LES JUMEAUX SONT CANNIBALES
Vous connaissez l’oeuvre de Pierrette Fleutiaux ? Vous aimez ? Je n’ai donc rien à ajouter. Vous voulez mieux la connaître ? Vous trouverez des panoramas et dictionnaires quasi muets. Ou peu s’en faut. Pourquoi ? Ecoutez pourtant la jolie musique : « Des phrases courtes, ma chérie » « Nous sommes éternels » « Métamorphoses de la reine » Ajoutez ce beau nom campagnard et sylvestre. Il y a dans » Fleutiaux « un flûtiau, jouet plutôt qu’instrument de musique ; un poète cher à mes douze ans le disait : ce flûtiau lui avait suffi à ‘faire chanter toute la forêt’… Mais non, ne fuyez pas, je ne suis pas en train de divaguer, mais de vous « recommander » le roman de Fleutiaux, « Les Amants imparfaits » Mais elle donne envie, Pierrette, de vagabonder, de chercher un écho, une réminiscence. En un mot, c’est rudement bien fait, ce roman !
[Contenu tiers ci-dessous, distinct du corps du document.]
Nitrogen cycle - Sphaerospermopsis kisseleviana
KEGG pathway skv01310
Organism: Sphaerospermopsis kisseleviana (Prokaryotes > Bacteria > Cyanobacteriota > Sphaerospermopsis)
Only part of this genome's gene assignments is listed here.
Class: Pathway map

This map is essentially the same as map00910 Nitrogen metabolism, but an emphasis here is how chemical compounds are transformed as a biogeochemical cycle and how different microorganisms are involved in specific transformation processes represented by KEGG module M numbers. They include: nitrogen fixation of converting atmospheric nitrogen to ammonia by diazotrophs, such as Rhizobium and Klebsiella, nitrification or oxidation of ammonia to nitrite and nitrate by denitrifying bacteria, such as Nitrosospira, denitrification or reduction of nitrate ultimately to molecular nitrogen by denitrifying bacteria, such as Pseudomonas, dissimilatory nitrate reduction from nitrate to ammonia by many bacteria including Enterobacteria, and annamox or anaerobic ammonium oxidation for conversion of nitrite and ammonium ion directly to molecular nitrogen by certain Planctomycetota. In the nitrogen cycle, eukaryotes are involved only in the energy-consuming assimilatory nitrate reduction. More details of organism groups responsible for each transformation step can be viewed from Taxonomy mapping.

Assimilatory nitrate reduction, nitrate => ammonia (module M00531, complete in this genome):
1) Nitrate => Nitrite. Nitrite + H2O + 2 Oxidized ferredoxin <=> Nitrate + 2 Reduced ferredoxin (R00791, EC 1.7.7.2). Catalysed by ferredoxin-nitrate reductase: NIES73_31420.
2) Nitrite => Ammonia. Ammonia + 2 H2O + 6 Oxidized ferredoxin <=> Nitrite + 6 Reduced ferredoxin + 6 H+ (R00790, EC 1.7.7.1). Catalysed by ferredoxin-nitrite reductase: NIES73_20070, NIES73_31370.

Further reactions:
- Nitrogen => Ammonia. 16 ATP + Nitrogen + 8 Reduced ferredoxin + 8 H+ + 16 H2O <=> 16 Orthophosphate + 16 ADP + 8 Oxidized ferredoxin + 2 Ammonia + Hydrogen (R05185, EC 1.18.6.1). Catalysed by nitrogenase molybdenum-iron protein alpha chain: NIES73_22010; nitrogenase iron protein NifH: nifH (NIES73_22090); nitrogenase molybdenum-iron protein beta chain: NIES73_21800.

Modules complete in this genome:
- Assimilatory nitrate reduction, nitrate => ammonia (M00531)
- Nitrogen fixation, nitrogen => ammonia (M00175)
Tyrosine, Tryptophan, and Phenylalanine Metabolism in an organism or community that the file does not name
Subsystem of SRR9220434.asm1 (Gibbons-Lab/2021_microbiome_course_data), a genome-scale metabolic model of an organism or community that the file does not name. It holds 20 reactions and 25 genes.
The model file names no subsystems; reactions are grouped by the subsystem or pathway that their identifiers have in BiGG, VMH, KEGG or MetaCyc.

1. 3-deoxy-D-arabino-heptulosonate 7-phosphate synthetase (DDPA), EC 2.5.1.54
   D-Erythrose 4-phosphate + H2O + Phosphoenolpyruvate → 2-Dehydro-3-deoxy-D-arabino-heptonate 7-phosphate + Phosphate  (cytosol)
   Genes: k141_5_161 or k141_5_162

2. 3-dehydroquinate synthase (DHQS), EC 4.2.3.4
   2-Dehydro-3-deoxy-D-arabino-heptonate 7-phosphate → 3-Dehydroquinate + Phosphate  (cytosol)
   Genes: k141_21_271

3. 3-dehydroquinate dehydratase, irreversible (DHQTi), EC 4.2.1.10
   3-Dehydroquinate → 3-Dehydroshikimate + H2O  (cytosol)
   Genes: k141_11_43 or k141_21_271 or k141_21_272

4. Shikimate dehydrogenase (SHK3Dr), EC 1.1.1.25, 1.1.1.282
   3-Dehydroshikimate + H+ + NADPH ⇌ NADP+ + Shikimate  (cytosol)
   Genes: k141_21_271 or k141_21_404

5. Shikimate kinase (SHKK), EC 2.7.1.71
   ATP + Shikimate → ADP + H+ + Shikimate 5-phosphate  (cytosol)
   Genes: k141_21_271

6. 3-phosphoshikimate 1-carboxyvinyltransferase (PSCVT), EC 2.5.1.19
   Phosphoenolpyruvate + Shikimate 5-phosphate ⇌ 5-O-(1-Carboxyvinyl)-3-phosphoshikimate + Phosphate  (cytosol)
   Genes: k141_16_94 or k141_21_247 or k141_21_271

7. Chorismate synthase (CHORS), EC 4.2.3.5
   5-O-(1-Carboxyvinyl)-3-phosphoshikimate → Chorismate + Phosphate  (cytosol)
   Genes: k141_21_270

8. Anthranilate synthase (ANS), EC 4.1.3.27
   Chorismate + L-Glutamine → Anthranilate + L-Glutamate + H+ + Pyruvate  (cytosol)
   Genes: k141_18_51 or k141_21_462 or (k141_16_53 and k141_21_462) or (k141_18_51 and k141_21_462)

9. Anthranilate phosphoribosyltransferase (ANPRT), EC 2.4.2.18
   Anthranilate + 5-Phospho-alpha-D-ribose 1-diphosphate → Diphosphate + N-(5-Phospho-D-ribosyl)anthranilate  (cytosol)
   Genes: k141_16_53 or k141_18_51 or k141_21_462

10. Phosphoribosylanthranilate isomerase (irreversible) (PRAIi), EC 5.3.1.24
   N-(5-Phospho-D-ribosyl)anthranilate → 1-(2-Carboxyphenylamino)-1-deoxy-D-ribulose 5-phosphate  (cytosol)
   Genes: k141_16_155 or k141_21_57

11. Indole-3-glycerol-phosphate synthase (IGPS), EC 4.1.1.48
   1-(2-Carboxyphenylamino)-1-deoxy-D-ribulose 5-phosphate + H+ → C'-(3-Indolyl)-glycerol 3-phosphate + CO2 + H2O  (cytosol)
   Genes: k141_18_51 or k141_21_461

12. Tryptophan synthase (indoleglycerol phosphate) (TRPS1), EC 4.2.1.20
   C'-(3-Indolyl)-glycerol 3-phosphate + L-Serine → Glyceraldehyde 3-phosphate + H2O + L-Tryptophan  (cytosol)
   Genes: k141_21_460 or k141_21_461 or (k141_21_460 and k141_21_461)

13. Tryptophan synthase (indoleglycerol phosphate) (TRPS3), EC 4.1.2.8, 4.2.1.20
   C'-(3-Indolyl)-glycerol 3-phosphate → Glyceraldehyde 3-phosphate + Indole  (cytosol)
   Genes: k141_21_460 or k141_21_461 or (k141_21_460 and k141_21_461)

14. Tryptophan synthase (indole) (TRPS2), EC 4.2.1.122, 4.2.1.20
   Indole + L-Serine → H2O + L-Tryptophan  (cytosol)
   Genes: k141_21_461 or (k141_21_460 and k141_21_461)

15. Phenylalanine transaminase (PHETA1), EC 2.6.1.1, 2.6.1.5, 2.6.1.57, 2.6.1.9
   2-Oxoglutarate + L-Phenylalanine ⇌ L-Glutamate + Phenylpyruvate  (cytosol)
   Genes: k141_16_159 or k141_16_260 or k141_21_39 or k141_21_411 or k141_5_189 or k141_5_239 or k141_8_19

16. Tyrosine transaminase (TYRTA), EC 2.6.1.1, 2.6.1.5, 2.6.1.57, 2.6.1.9
   2-Oxoglutarate + L-Tyrosine ⇌ 3-(4-Hydroxyphenyl)pyruvate + L-Glutamate  (cytosol)
   Genes: k141_16_159 or k141_16_260 or k141_21_39 or k141_21_411 or k141_5_189 or k141_5_239 or k141_8_19

17. Tyrosine transaminase  irreversible (TYRTAi), EC 2.6.1.1, 2.6.1.5, 2.6.1.57, 2.6.1.9
   3-(4-Hydroxyphenyl)pyruvate + L-Glutamate → 2-Oxoglutarate + L-Tyrosine  (cytosol)
   Genes: k141_5_189

18. Chorismate mutase (CHORM), EC 5.4.99.5
   Chorismate → Prephenate  (cytosol)
   Genes: k141_11_58

19. Prephenate dehydrogenase (PPND), EC 1.3.1.12
   NAD+ + Prephenate → 3-(4-Hydroxyphenyl)pyruvate + CO2 + NADH  (cytosol)
   Genes: k141_11_58 or k141_16_94

20. Prephenate dehydratase (PPNDH), EC 4.2.1.51, 4.2.1.91
   H+ + Prephenate → CO2 + H2O + Phenylpyruvate  (cytosol)
   Genes: k141_16_95

Genes: k141_16_53, k141_18_51, k141_21_462, k141_11_58, k141_21_270, k141_5_161, k141_5_162, k141_21_271, k141_11_43, k141_21_272, k141_21_461, k141_16_159, k141_16_260, k141_21_39, k141_21_411, k141_5_189, k141_5_239, k141_8_19, k141_16_94, k141_16_95, k141_16_155, k141_21_57, k141_21_247, k141_21_404, k141_21_460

On ne pénètre pas si aisément dans « Les Amants imparfaits » . Parfois l’on vogue avec l’orgueil d’une goélette sous le vent ; parfois on craint de racler le fond. Que se passe-t-il quand la quille soulève des tourbillons de vase ? Peut-être une erreur d’âge et de rôle ? Raphaël, le narrateur, est en somme le baby-sitter des jumeaux Camille et Léo. Ajoutez que les jumeaux sont d’une bourgeoisie friquée et cosmopolite, alors que « Raf » est plutôt embarrassé de sa personne. Les jumeaux le surnomment « faitout» : cette marmite où l’on cuirait des pierres. Voilà un « triangle» inédit : les jumeaux et le grand ado équivoque. Comment la romancière a-t-elle dressé sa table ? Tout son monde s’est plus ou moins connu à l’école d’une petite ville, il y a vingt ans. Désirs et rancunes datent des cours de récréation d’autrefois. La tendresse aussi.
Pierrette Fleutiaux, conteuse chevronnée, sait quand il faut rendre la main, quand il faut tenir intrigue et personnages. En d’autres termes, elle raconte avec un grand naturel. Comme son matériau romanesque est plutôt fort, le lecteur se sent pris à bras-le-corps. Même si l’affaire « vous verrez » – de » meurtre » qui intervient dans l’intrigue n’a rien à voir avec les moeurs navrantes des polars.
Il est vrai que le pur et simple romanesque suscite rarement l’extrême violence. Mme Fleutiaux possède un art romanesque musclé, riche en curiosités vite satisfaites. Et « le style » ! Elle ne doit guère aimer ce mot de prof. Elle le neutralise à l’avance en empêchant son récit de sommeiller. Un « Cuisinart» littéraire, capable de broyer et moudre l’inceste, la gémellité, pas mal d’homotentations : c’est ainsi qu’on compose les nourritures fortes. Aux lecteurs un peu trop vite emportés par les remous, je conseille d’aller page 172 : les explications commencent dans ces parages.